Urlaubsansprüche im Mutterschutz
Ansammlung von Urlaubsansprüchen
Die Entstehung des Urlaubsanspruchs hängt nur vom rechtlichen Bestand des Arbeitsverhältnisses ab. Das hat zur Folge, dass auch während der Dauer mutterschutzrechtlicher Beschäftigungsverbote (Schutzfristen vor und nach der Entbindung, betriebliche und ärztliche Beschäftigungsverbote) Urlaubsansprüche entstehen. Gleichzeitig ist es so, dass in dieser Zeit kein Urlaub genommen werden kann: Da die Arbeitnehmerin bereits aufgrund des Beschäftigungsverbots nicht arbeiten darf, besteht kein Raum für eine zusätzliche Freistellung durch Urlaub.
Verfallsschutz
Um den Verfall von Urlaubsansprüchen bei länger andauernden Beschäftigungsverboten zu verhindern, regelt § 24 MuSchG als gesetzliche Spezialregelung, dass eine Mutter nach dem Ende des Beschäftigungsverbots ihren Resturlaub auch noch im laufenden oder im nächsten Urlaubsjahr beanspruchen kann. Dies gilt auch für den Fall mehrerer, nahtlos aufeinander folgender Beschäftigungsverbote. So können sich bei einer Arbeitnehmerin erhebliche Mengen an Urlaubstagen ansammeln.
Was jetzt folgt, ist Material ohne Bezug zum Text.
One carbon pool by folate in Lactiplantibacillus plantarum
Subsystem of Lactobacillus plantarum strain A3 (Tjmoutinho/Lactobacillus), a genome-scale metabolic model of Lactiplantibacillus plantarum. It holds 11 reactions and 7 genes.
The model file names no subsystems; reactions are grouped by the subsystem or pathway that their identifiers have in BiGG, VMH, KEGG or MetaCyc.

1. 5-methyltetrahydrofolate:NADP+ oxidoreductase, EC 1.5.1.20
   NADP + 5-Methyltetrahydrofolate <=> NADPH + H+ + 5-10-Methylenetetrahydrofolate  (cytosol)
   Genes: 1590_._339_._peg_._50

2. 5,10-methylenetetrahydrofolate:NADP+ oxidoreductase, EC 1.5.1.5
   NADP + 5-10-Methylenetetrahydrofolate <=> NADPH + 5-10-Methenyltetrahydrofolate  (cytosol)
   Genes: 1590_._339_._peg_._249 and 1590_._339_._peg_._249

3. 5,10-Methenyltetrahydrofolate 5-hydrolase(decyclizing), EC 3.5.4.9
   H2O + 5-10-Methenyltetrahydrofolate <=> H+ + 10-Formyltetrahydrofolate  (cytosol)
   Genes: 1590_._339_._peg_._405 or (1590_._339_._peg_._249 and 1590_._339_._peg_._249)

4. Formate:tetrahydrofolate ligase (ADP-forming), EC 6.3.4.3
   ATP + Formate + Tetrahydrofolate <=> ADP + Phosphate + 10-Formyltetrahydrofolate  (cytosol)
   Genes: 1590_._339_._peg_._405

5. rxn03005, EC 2.1.2.2
   2 H+ + Tetrahydrofolate + N-Formyl-GAR <=> H2O + 5-10-Methenyltetrahydrofolate + GAR  (cytosol)
   Genes: 1590_._339_._peg_._3007

6. S-Aminomethyldihydrolipoylprotein:(6S)-tetrahydrofolate aminomethyltransferase (ammonia-forming), EC 2.1.2.10
   H2O + 5-10-Methenyltetrahydrofolate <=> H+ + 5-Formyltetrahydrofolate  (cytosol)
   Genes: 1590_._339_._peg_._3007

7. 5-Formyltetrahydrofolate:L-glutamate N-formiminotransferase, EC 2.1.2.5
   L-Glutamate + 5-Formyltetrahydrofolate <=> H+ + Tetrahydrofolate + N-Formyl-L-glutamate  (cytosol)
   Genes: 1590_._339_._peg_._265

8. 5,6,7,8-Tetrahydrofolate:NADP+ oxidoreductase, EC 1.5.1.3
   NADP + Tetrahydrofolate <=> NADPH + H+ + Dihydrofolate  (cytosol)
   Genes: 1590_._339_._peg_._482

9. Dihydrofolate:NADP+ oxidoreductase, EC 1.5.1.3
   NADP + Dihydrofolate <=> NADPH + H+ + Folate  (cytosol)
   Genes: 1590_._339_._peg_._482

10. 5-Formyltetrahydrofolate cyclo-ligase (ADP-forming), EC 6.3.3.2
   ATP + 5-Formyltetrahydrofolate => ADP + Phosphate + 5-10-Methenyltetrahydrofolate  (cytosol)
   Genes: 1590_._339_._peg_._223

11. 5-methyltetrahydrofolate:NAD+ oxidoreductase, EC 1.5.1.20
   NAD + 5-Methyltetrahydrofolate <=> NADH + H+ + 5-10-Methylenetetrahydrofolate  (cytosol)
   Genes: 1590_._339_._peg_._50
Dehalococcoides_ethenogenes_195_SEED_model (yw595/SEED): One carbon pool by folate
Organism: Dehalococcoides mccartyi 195
6 reactions and 5 genes.
The model file names no subsystems; reactions are grouped by the subsystem or pathway that their identifiers have in BiGG, VMH, KEGG or MetaCyc.

1. Formate:tetrahydrofolate ligase (ADP-forming), EC 3.5.4.9
   ATP + Formate + Tetrahydrofolate <=> ADP + Phosphate + 10-Formyltetrahydrofolate  (cytosol)
   Genes: (peg.664) or (peg.812)

2. 5,10-Methenyltetrahydrofolate 5-hydrolase(decyclizing), EC 6.3.4.3
   H2O + 5-10-Methenyltetrahydrofolate <=> H+ + 10-Formyltetrahydrofolate  (cytosol)
   Genes: (peg.661) or (peg.664) or (peg.809) or (peg.812)

3. 5,6,7,8-Tetrahydrofolate:NADP+ oxidoreductase, EC 1.5.1.3
   NADP + Tetrahydrofolate <=> NADPH + H+ + Dihydrofolate  (cytosol)
   Genes: GAPFILLING

4. Dihydrofolate:NADP+ oxidoreductase, EC 1.5.1.3
   NADP + Dihydrofolate <=> NADPH + H+ + Folate  (cytosol)
   Genes: GAPFILLING

5. 5-methyltetrahydrofolate:NADP+ oxidoreductase, EC 1.5.1.20
   NADP + 5-Methyltetrahydrofolate <=> NADPH + H+ + 5-10-Methylenetetrahydrofolate  (cytosol)
   Genes: GAPFILLING

6. 5,10-methylenetetrahydrofolate:NADP+ oxidoreductase, EC 1.5.1.5
   NADP + 5-10-Methylenetetrahydrofolate <=> NADPH + 5-10-Methenyltetrahydrofolate  (cytosol)
   Genes: (peg.661) or (peg.809)
# Cardiolipin Biosynthesis CL(18:0/22:5(7Z,10Z,13Z,16Z,19Z)/22:5(7Z,10Z,13Z,16Z,19Z)/18:4(6Z,9Z,12Z,15Z)) (SMP0651490)

Organism: Rattus norvegicus
Category: Metabolite Pathway / Metabolic

## Description
Cardiolipin (CL) is an important component of the inner mitochondrial membrane where it constitutes about 20% of the total lipid composition. It is essential for the optimal function of numerous enzymes that are involved in mitochondrial energy metabolism (Wikipedia). Cardiolipin biosynthesis occurs mainly in the mitochondria, but there also exists an alternative synthesis route for CDP-diacylglycerol that takes place in the endoplasmic reticulum. This second route may supplement this pathway. All membrane-localized enzymes are coloured dark green in the image. First, dihydroxyacetone phosphate (or glycerone phosphate) from glycolysis is used by the cytosolic enzyme glycerol-3-phosphate dehydrogenase [NAD(+)] to synthesize sn-glycerol 3-phosphate. Second, the mitochondrial outer membrane enzyme glycerol-3-phosphate acyltransferase esterifies an acyl-group to the sn-1 position of sn-glycerol 3-phosphate to form 1-acyl-sn-glycerol 3-phosphate (lysophosphatidic acid or LPA). Third, the enzyme 1-acyl-sn-glycerol-3-phosphate acyltransferase converts LPA into phosphatidic acid (PA or 1,2-diacyl-sn-glycerol 3-phosphate) by esterifying an acyl-group to the sn-2 position of the glycerol backbone. PA is then transferred to the inner mitochondrial membrane to continue cardiolipin synthesis. Fourth, magnesium-dependent phosphatidate cytidylyltransferase catalyzes the conversion of PA into CDP-diacylglycerol. Fifth, CDP-diacylglycerol--glycerol-3-phosphate 3-phosphatidyltransferase synthesizes phosphatidylglycerophosphate (PGP). Sixth, phosphatidylglycerophosphatase and protein-tyrosine phosphatase dephosphorylates PGP to form phosphatidylglycerol (PG). Last, cardiolipin synthase catalyzes the synthesis of cardiolipin by transferring a phosphatidyl group from a second CDP-diacylglycerol to PG. It requires a divalent metal cation cofactor.

## References
PMID 15057822, PMID 22673903, PMID 15489334, PMID 15632090
# Porphyrin metabolism - Escherichia coli K-12 DH10B
KEGG pathway ecd00860
Organism: Escherichia coli K-12 DH10B (Prokaryotes > Bacteria > Enterobacteria > Escherichia)
Class: Metabolism > Metabolism of cofactors and vitamins

Porphyrins are a group of chemical compounds with the backbone ring structure consisting of four linked pyrrole units. Metal complexes of porphyrins, as well as those of corrinoids with the one-carbon shorter ring structure, play important biological roles. They include iron-containing heme, magnesium-containing chlorophyll, nickel-containing coenzyme F430 and cobalt-containing cobamide (such as vitamin B12 coenzyme) as shown in this map.

Heme biosynthesis, plants and bacteria, glutamate => heme (module M00121, complete in this genome)
1) L-Glutamate => L-Glutamyl-tRNA(Glu). tRNA(Glu) + L-Glutamate + ATP <=> L-Glutamyl-tRNA(Glu) + Diphosphate + AMP (R05578, EC 6.1.1.17). Catalysed by glutamyl-tRNA synthetase: gltX (ECDH10B_2564).
2) L-Glutamyl-tRNA(Glu) => (S)-4-Amino-5-oxopentanoate. L-Glutamyl-tRNA(Glu) + NADPH + H+ <=> (S)-4-Amino-5-oxopentanoate + tRNA(Glu) + NADP+ (R04109, EC 1.2.1.70). Catalysed by glutamyl-tRNA reductase: hemA (ECDH10B_1263).
3) (S)-4-Amino-5-oxopentanoate => 5-Aminolevulinate. 5-Aminolevulinate <=> (S)-4-Amino-5-oxopentanoate (R02272, EC 5.4.3.8). Catalysed by glutamate-1-semialdehyde 2,1-aminomutase: hemL (ECDH10B_0134).
4) 5-Aminolevulinate => Porphobilinogen. 2 5-Aminolevulinate <=> Porphobilinogen + 2 H2O (R00036, EC 4.2.1.24). Catalysed by porphobilinogen synthase: hemB (ECDH10B_0325).
5) Porphobilinogen => Hydroxymethylbilane. 4 Porphobilinogen + H2O <=> Hydroxymethylbilane + 4 Ammonia (R00084, EC 2.5.1.61). Catalysed by hydroxymethylbilane synthase: hemC (ECDH10B_3996).
6) Hydroxymethylbilane => Uroporphyrinogen III. Hydroxymethylbilane <=> Uroporphyrinogen III + H2O (R03165, EC 4.2.1.75). Catalysed by uroporphyrinogen-III synthase: hemD (ECDH10B_3995).
7) Uroporphyrinogen III => Coproporphyrinogen III. Uroporphyrinogen III <=> Coproporphyrinogen III + 4 CO2 (R03197, EC 4.1.1.37). Catalysed by uroporphyrinogen decarboxylase: hemE (ECDH10B_4186).
8) Coproporphyrinogen III => Protoporphyrinogen IX. Coproporphyrinogen III + Oxygen <=> Protoporphyrinogen IX + 2 CO2 + 2 H2O (R03220, EC 1.3.3.3). Catalysed by coproporphyrinogen III oxidase: hemF (ECDH10B_2601). Alternatively: Coproporphyrinogen III + 2 S-Adenosyl-L-methionine <=> Protoporphyrinogen IX + 2 CO2 + 2 L-Methionine + 2 5'-Deoxyadenosine (R06895, EC 1.3.98.3). Catalysed by oxygen-independent coproporphyrinogen III oxidase: hemN (ECDH10B_4057).
9) Protoporphyrinogen IX => Protoporphyrin. Protoporphyrinogen IX + 3 Quinone <=> Protoporphyrin + 3 Hydroquinone (R09489, EC 1.3.5.3). Catalysed by menaquinone-dependent protoporphyrinogen oxidase: hemG (ECDH10B_4039).
10) Protoporphyrin => Heme. Protoporphyrin + Fe2+ <=> Heme + 2 H+ (R00310, EC 4.98.1.1). Catalysed by protoporphyrin/coproporphyrin ferrochelatase: hemH (ECDH10B_0431).

Siroheme biosynthesis, glutamyl-tRNA => siroheme (module M00846, complete in this genome)
1) L-Glutamyl-tRNA(Glu) => (S)-4-Amino-5-oxopentanoate. Reaction R04109 (hemA), as in step 2 of module M00121.
2) (S)-4-Amino-5-oxopentanoate => 5-Aminolevulinate. Reaction R02272 (hemL), as in step 3 of module M00121.
3) 5-Aminolevulinate => Porphobilinogen. Reaction R00036 (hemB), as in step 4 of module M00121.
4) Porphobilinogen => Hydroxymethylbilane. Reaction R00084 (hemC), as in step 5 of module M00121.
5) Hydroxymethylbilane => Uroporphyrinogen III. Reaction R03165 (hemD), as in step 6 of module M00121.
6) Uroporphyrinogen III => Precorrin 2. 2 S-Adenosyl-L-methionine + Uroporphyrinogen III <=> 2 S-Adenosyl-L-homocysteine + Precorrin 2 (R03194, EC 2.1.1.107). Catalysed by uroporphyrin-III C-methyltransferase / precorrin-2 dehydrogenase / sirohydrochlorin ferrochelatase: cysG (ECDH10B_3544).
7) Precorrin 2 => Sirohydrochlorin. Precorrin 2 + NAD+ <=> Sirohydrochlorin + NADH + H+ (R03947, EC 1.3.1.76). Catalysed by uroporphyrin-III C-methyltransferase / precorrin-2 dehydrogenase / sirohydrochlorin ferrochelatase: cysG.
8) Sirohydrochlorin => Siroheme. Siroheme + 2 H+ <=> Fe2+ + Sirohydrochlorin (R02864, EC 4.99.1.4). Catalysed by uroporphyrin-III C-methyltransferase / precorrin-2 dehydrogenase / sirohydrochlorin ferrochelatase: cysG.

Cobalamin biosynthesis, cobyrinate a,c-diamide => cobalamin (module M00122, partly present)
1) Cob(II)yrinate a,c diamide => Adenosyl cobyrinate a,c diamide. 2 ATP + 2 Cob(II)yrinate a,c diamide + [Reduced NADPH---hemoprotein reductase] <=> 2 Triphosphate + 2 Adenosyl cobyrinate a,c diamide + [Oxidized NADPH---hemoprotein reductase] (R12184, EC 2.5.1.17). Catalysed by cob(I)alamin adenosyltransferase: btuR (ECDH10B_1385).
2) Adenosyl cobyrinate a,c diamide => Adenosyl cobyrinate hexaamide. Reaction R05225. No gene of this genome is placed on this step.
3) Adenosyl cobyrinate hexaamide => Adenosyl cobinamide. Reaction R07302. No gene of this genome is placed on this step.
4) Adenosyl cobinamide => Adenosyl cobinamide phosphate. Adenosyl cobinamide + ATP <=> Adenosyl cobinamide phosphate + ADP (R05221, EC 2.7.1.156). Catalysed by adenosylcobinamide kinase / adenosylcobinamide-phosphate guanylyltransferase: cobU (ECDH10B_2137). Alternatively: Adenosyl cobinamide + GTP <=> Adenosyl cobinamide phosphate + GDP (R06558, EC 2.7.1.156). Catalysed by adenosylcobinamide kinase / adenosylcobinamide-phosphate guanylyltransferase: cobU.
5) Adenosyl cobinamide phosphate => Adenosine-GDP-cobinamide. Adenosyl cobinamide phosphate + GTP <=> Adenosine-GDP-cobinamide + Diphosphate (R05222, EC 2.7.7.62). Catalysed by adenosylcobinamide kinase / adenosylcobinamide-phosphate guanylyltransferase: cobU.
6) New starting compound: Dimethylbenzimidazole => N1-(5-Phospho-alpha-D-ribosyl)-5,6-dimethylbenzimidazole. Nicotinate D-ribonucleotide + Dimethylbenzimidazole <=> Nicotinate + N1-(5-Phospho-alpha-D-ribosyl)-5,6-dimethylbenzimidazole + H+ (R04148, EC 2.4.2.21). Catalysed by nicotinate-nucleotide--dimethylbenzimidazole phosphoribosyltransferase: cobT (ECDH10B_2135).
7) N1-(5-Phospho-alpha-D-ribosyl)-5,6-dimethylbenzimidazole => alpha-Ribazole. N1-(5-Phospho-alpha-D-ribosyl)-5,6-dimethylbenzimidazole + H2O <=> alpha-Ribazole + Orthophosphate (R04594, EC 3.1.3.73). Catalysed by alpha-ribazole phosphatase: cobC (ECDH10B_0599), cobC (ECDH10B_0707).
8) Adenosine-GDP-cobinamide + alpha-Ribazole => Cobamide coenzyme. Cobamide coenzyme + GMP <=> Adenosine-GDP-cobinamide + alpha-Ribazole (R05223, EC 2.7.8.26). Catalysed by adenosylcobinamide-GDP ribazoletransferase: cobS (ECDH10B_2136).

Further reactions
- Coproporphyrin III => Fe-coproporphyrin III. Fe-coproporphyrin III + 2 H+ <=> Coproporphyrin III + Fe2+ (R11329, EC 4.99.1.9). Catalysed by protoporphyrin/coproporphyrin ferrochelatase: hemH.
- Cob(I)yrinate a,c diamide => Adenosyl cobyrinate a,c diamide. Cob(I)yrinate a,c diamide + ATP <=> Adenosyl cobyrinate a,c diamide + Triphosphate (R05220, EC 2.5.1.17). Catalysed by cob(I)alamin adenosyltransferase: btuR.
- Uroporphyrinogen I => Coproporphyrinogen I. Uroporphyrinogen I <=> Coproporphyrinogen I + 4 CO2 (R04972, EC 4.1.1.37). Catalysed by uroporphyrinogen decarboxylase: hemE.
- Fe2+ => Fe3+. Oxygen + 4 Fe2+ + 4 H+ <=> 4 Fe3+ + 2 H2O (R00078, EC 1.16.3.1). Catalysed by bacterioferritin: bfr (ECDH10B_3511).
- Bilirubin beta-diglucuronide => D-Urobilinogen. Bilirubin beta-diglucuronide + 2 H2O + 3 Reduced acceptor <=> D-Urobilinogen + 2 D-Glucuronate + 3 Acceptor (R04979, EC 3.2.1.31). Catalysed by beta-glucuronidase: uidA (ECDH10B_1750).
- Heme => Heme O. Heme + H2O + trans,trans-Farnesyl diphosphate <=> Heme O + Diphosphate (R07411, EC 2.5.1.141). Catalysed by heme o synthase: cyoE (ECDH10B_0384).
- Cob(I)alamin => Cobamide coenzyme. ATP + Cob(I)alamin <=> Triphosphate + Cobamide coenzyme (R01492, EC 2.5.1.154, 2.5.1.17). Catalysed by ethanolamine utilization cobalamin adenosyltransferase: eutT (ECDH10B_2624); cob(I)alamin adenosyltransferase: btuR.
- Cobinamide => Adenosyl cobinamide. ATP + Cobinamide <=> Triphosphate + Adenosyl cobinamide (R07268, EC 2.5.1.17). Catalysed by cob(I)alamin adenosyltransferase: btuR.

Compounds on the map
L-Glutamate; Heme; Glycine; L-Threonine; Cobamide coenzyme; 5-Aminolevulinate; Bilirubin; Biliverdin; Cytochrome c; Cob(II)alamin; Siroheme; Cob(I)alamin; Porphobilinogen; Aquacob(III)alamin; Hydroxymethylbilane; Uroporphyrinogen III; Protoporphyrinogen IX; Hemoglobin; Chlorophyllide; Protoporphyrin; Precorrin 2; Uroporphyrin III; 4,5-Dioxopentanoate; Cyanocobalamin; Protochlorophyllide; L-Glutamyl-tRNA(Glu); Transferrin[Fe(II)]2; Dimethylbenzimidazole; Transferrin[Fe(III)]2; (R)-1-Aminopropan-2-ol; Coproporphyrinogen III; Aminoimidazole ribotide; Magnesium protoporphyrin; (S)-4-Amino-5-oxopentanoate; D-1-Aminopropan-2-ol O-phosphate; Magnesium protoporphyrin monomethyl ester; N1-(5-Phospho-alpha-D-ribosyl)-5,6-dimethylbenzimidazole; Chlorophyll a; Chlorophyll b; Uroporphyrinogen I; Uroporphyrin I; Coproporphyrinogen I; Coproporphyrin I; Coproporphyrin III; Precorrin 3A; Cobyrinate; Cobinamide; alpha-Ribazole; Coenzyme F430; Sirohydrochlorin; Apoferritin; Apotransferrin; Oxyhemoglobin; Myoglobin; Cytochrome a; Catalase; Peroxidase; (3Z)-Phycocyanobilin; Bilirubin beta-diglucuronide; L-Urobilinogen; I-Urobilinogen; D-Urobilinogen; L-Urobilin; Urobilin; D-Urobilin; Pheophytin a; Bacteriopheophytin; (3Z)-Phycoerythrobilin; (3Z)-Phytochromobilin; Precorrin 6Y; Precorrin 6X; Hydrogenobyrinate; Precorrin 3B; Precorrin 4; Precorrin 8X; Precorrin 5; Hydrogenobyrinate a,c diamide; Cob(II)yrinate a,c diamide; Cob(I)yrinate a,c diamide; Adenosyl cobyrinate a,c diamide; Adenosyl cobyrinate hexaamide; Adenosyl cobinamide; Adenosyl cobinamide phosphate; Adenosine-GDP-cobinamide; Bacteriochlorophyll a; Bacteriochlorophyll b; Cobalt-sirohydrochlorin; Cobalt-precorrin 4; Cobalt-precorrin 6; Cobalt-dihydro-precorrin 6; Cobalt-precorrin 8; 15,16-Dihydrobiliverdin; 13(1)-Hydroxy-magnesium-protoporphyrin IX 13-monomethyl ester; 13(1)-Oxo-magnesium-protoporphyrin IX 13-monomethyl ester; Divinylprotochlorophyllide; Divinyl chlorophyllide a; Divinylchlorophyll a; Zn-Bacteriochlorophyll a; L-Threonine O-3-phosphate; Fe2+; Fe3+; Heme A; Heme O; Cobalt-precorrin 5A; Cobalt-precorrin 5B; Cobalt-precorrin 7; 7(1)-Hydroxychlorophyllide a; Chlorophyllide b; Cobalt-factor III; Pheophorbide a; Red chlorophyll catabolite; Pyropheophorbide a; Primary fluorescent chlorophyll catabolite; 7(1)-Hydroxychlorophyll a; 3-Vinylbacteriochlorophyllide a; 3-Hydroxyethylbacteriochlorophyllide a; 3-Hydroxyethylchlorophyllide a; Bacteriochlorophyllide a; Bacteriochlorophyllide b; 8-Ethyl-12-methyl-3-vinylbacteriochlorophyllide d; Bacteriochlorophyllide d; Bacteriochlorophyllide c; Bacteriochlorophyll d; Bacteriochlorophyll c; Ferritin; 5-Oxo-delta-bilirubin; Geranylgeranyl bacteriochlorophyllide a; Fe-coproporphyrin III; 8,12-Diethyl-3-vinylbacteriochlorophyllide d; 12-Ethyl-8-propyl-3-vinylbacteriochlorophyllide d; 12-Ethyl-8-isobutyl-3-vinylbacteriochlorophyllide d; 8-Ethyl-12-methylbacteriochlorophyllide d; 8,12-Diethylbacteriochlorophyllide d; 12-Ethyl-8-propylbacteriochlorophyllide d; 12-Ethyl-8-isobutylbacteriochlorophyllide d; Geranylgeranyl bacteriochlorophyllide b; Nickel-sirohydrochlorin; Nickel-sirohydrochlorin a,c-diamide; 15,17(3)-Seco-F430-17(3)-acid; Bacteriochlorophyllide e; Biliverdin-IX-delta; Biliverdin-IX-beta; 5-Hydroxybenzimidazole; 12,18-Didecarboxysiroheme; Dihydro-heme d1; Heme d1; 5-Methoxybenzimidazole; 5-Methoxy-6-methylbenzimidazole

Modules complete in this genome
- Heme biosynthesis, plants and bacteria, glutamate => heme (M00121)
- Siroheme biosynthesis, glutamyl-tRNA => siroheme (M00846)

Related pathways
- Purine metabolism; Alanine, aspartate and glutamate metabolism; Glycine, serine and threonine metabolism; Riboflavin metabolism
AGORA2 Escherichia coli HM46: ROS detoxification
Organism: Escherichia coli HM46
3 reactions and 9 genes.

reaction | equation | compartment | EC | gene rule | PMID
SPODM: Superoxide Dismutase | 2 proton + 2 superoxide -> Hydrogen peroxide + O2 | cytosol | 1.15.1.1 | HM46_RS17915 or (WP_000007283.1 or HM46_RS10410) or HM46_RS10460 or WP_001297064.1 or WP_001296937.1 | -
THIORDXi: hydrogen peroxide reductase (thioredoxin) | Hydrogen peroxide + Reduced thioredoxin -> 2 Water + Oxidized thioredoxin | cytosol | 1.11.1.7 | HM46_RS17505 | -
r0010: Hydrogen-Peroxide:Hydrogen-Peroxide Oxidoreductase Ec:1.11.1.6 | 2 Hydrogen peroxide -> 2 Water + O2 | cytosol | 1.11.1.6 | (HM46_RS11125 or HM46_RS18090) or (HM46_RS11125 or HM46_RS18090) | -

Genes: HM46_RS17915, WP_000007283.1, HM46_RS10410, HM46_RS10460, WP_001297064.1, WP_001296937.1, HM46_RS17505, HM46_RS11125, HM46_RS18090
One subsystem of blankName (saracardoso/Metabolic_Models), a genome-scale metabolic model of Homo sapiens: 8 reactions and 3 genes.

- (3S)-citramalyl-CoA -> H2O + itaconyl-CoA in the mitochondria. MAR08664 (EC 4.2.1.56), no gene assigned. Closed in the default model.
- CoA + GTP + itaconate <-> GDP + itaconyl-CoA + Pi in the mitochondria. MAR08662 (EC 6.2.1.5), encoded by (SUCLG1 and SUCLG2) or (SUCLA2 and SUCLG1).
- ADP + itaconyl-CoA + Pi <-> ATP + CoA + itaconate in the mitochondria. MAR08663 (EC 6.2.1.5), encoded by (SUCLG1 and SUCLG2) or (SUCLA2 and SUCLG1).
- (3S)-citramalyl-CoA -> H2O + mesaconyl-CoA in the mitochondria. MAR08665 (EC 4.2.1.56), no gene assigned. Closed in the default model.
- ADP + mesaconyl-CoA + Pi <-> ATP + CoA + mesaconate in the mitochondria. MAR08667 (EC 6.2.1.5), encoded by (SUCLG1 and SUCLG2) or (SUCLA2 and SUCLG1).
- CoA + GTP + mesaconate <-> GDP + mesaconyl-CoA + Pi in the mitochondria. MAR08668 (EC 6.2.1.5), encoded by (SUCLG1 and SUCLG2) or (SUCLA2 and SUCLG1).
- H2O + mesaconyl-CoA -> acetyl-CoA + pyruvate in the mitochondria. MAR08669, no gene assigned. Closed in the default model.
- (3S)-citramalyl-CoA -> acetyl-CoA + pyruvate in the mitochondria. MAR08666 (EC 4.1.3.25), no gene assigned. Closed in the default model.

Genes: SUCLG1, SUCLG2, SUCLA2

Subsystem: C5-branched dibasic acid metabolism
A KEGG organism pathway
Organism: Nostoc sp. ATCC 53789 (Prokaryotes > Bacteria > Cyanobacteriota > Nostoc)

Reactions:
* Malonyl-CoA + Acyl-carrier protein => Malonyl-[acyl-carrier protein]. Malonyl-CoA + Acyl-carrier protein <=> CoA + Malonyl-[acyl-carrier protein] (R01626, EC 2.3.1.39). Catalysed by [acyl-carrier-protein] S-malonyltransferase: fabD (GJB62_00480).
* Apo-[acyl-carrier protein] => Acyl-carrier protein. CoA + Apo-[acyl-carrier protein] <=> Adenosine 3',5'-bisphosphate + Acyl-carrier protein (R01625, EC 2.7.8.7). Catalysed by holo-[acyl-carrier protein] synthase: GJB62_31975.

Other genes on the map:
* acpP (GJB62_21845): (GenBank) acyl carrier protein [K02078]

This pathway is Mycolic acid biosynthesis - Nostoc sp. ATCC 53789.
KEGG pathway nost00074
Class: Metabolism > Lipid metabolism
One subsystem of Path2Models BMID000000141322, a genome-scale metabolic model of Rickettsia australis (strain Cutlack): 3 reactions and 1 gene.
The model assigns no subsystems; reactions are grouped by the KEGG pathway of their KEGG reaction. Arrows are two-way because the pipeline did not curate directions.

reaction | equation | compartment | EC | gene rule | PMID
L-Valine:2-oxoglutarate aminotransferase | 3-methyl-2-oxobutanoate + L-glutamate <-> L-valine zwitterion + 2-oxoglutarate | intracellular | 2.6.1.42, 2.6.1.6 | MC5_04885 | -
L-Isoleucine:2-oxoglutarate aminotransferase | 2-oxoglutarate + L-isoleucine zwitterion <-> (S)-3-methyl-2-oxovalerate + L-glutamate | intracellular | 2.6.1.42, 2.6.1.67 | MC5_04885 | -
L-Leucine:2-oxoglutarate aminotransferase | 4-methyl-2-oxopentanoate + L-glutamate <-> L-leucine zwitterion + 2-oxoglutarate | intracellular | 2.6.1.42, 2.6.1.6, 2.6.1.67 | MC5_04885 | -

Subsystem: Glucosinolate biosynthesis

Urlaubsansprüche in der Elternzeit
Unterschied zum Mutterschutz: Kürzungsbefugnis des Arbeitgebers
Auch die Inanspruchnahme von Elternzeit hindert die Ansammlung von Urlaubstagen grundsätzlich nicht. Im Unterschied zu den Regelungen des Mutterschutzes steht dem Arbeitgeber aber nach § 17 BEEG die Möglichkeit zu, den Urlaubsanspruch für den Zeitraum der Elternzeit anteilig zu kürzen. Wichtig ist, dass der Arbeitgeber die Urlaubskürzung erklären, d.h. äußern muss.
Die Kürzungsbefugnis besteht nur bis zum Zeitpunkt der Beendigung des Arbeitsverhältnisses. Nach der Beendigung des Arbeitsverhältnisses wandelt sich der Urlaubsanspruch in einen Abgeltungsanspruch in Geld, der nach Auffassung des Bundesarbeitsgerichts nicht gekürzt werden kann (BAG, Urteil vom 16.04.2024 – 9 AZR 165/23). Versäumt es der Arbeitgeber also, die Kürzung vor dem Ende des Arbeitsverhältnisses zu erklären, schuldet er den vollen Abgeltungsbetrag.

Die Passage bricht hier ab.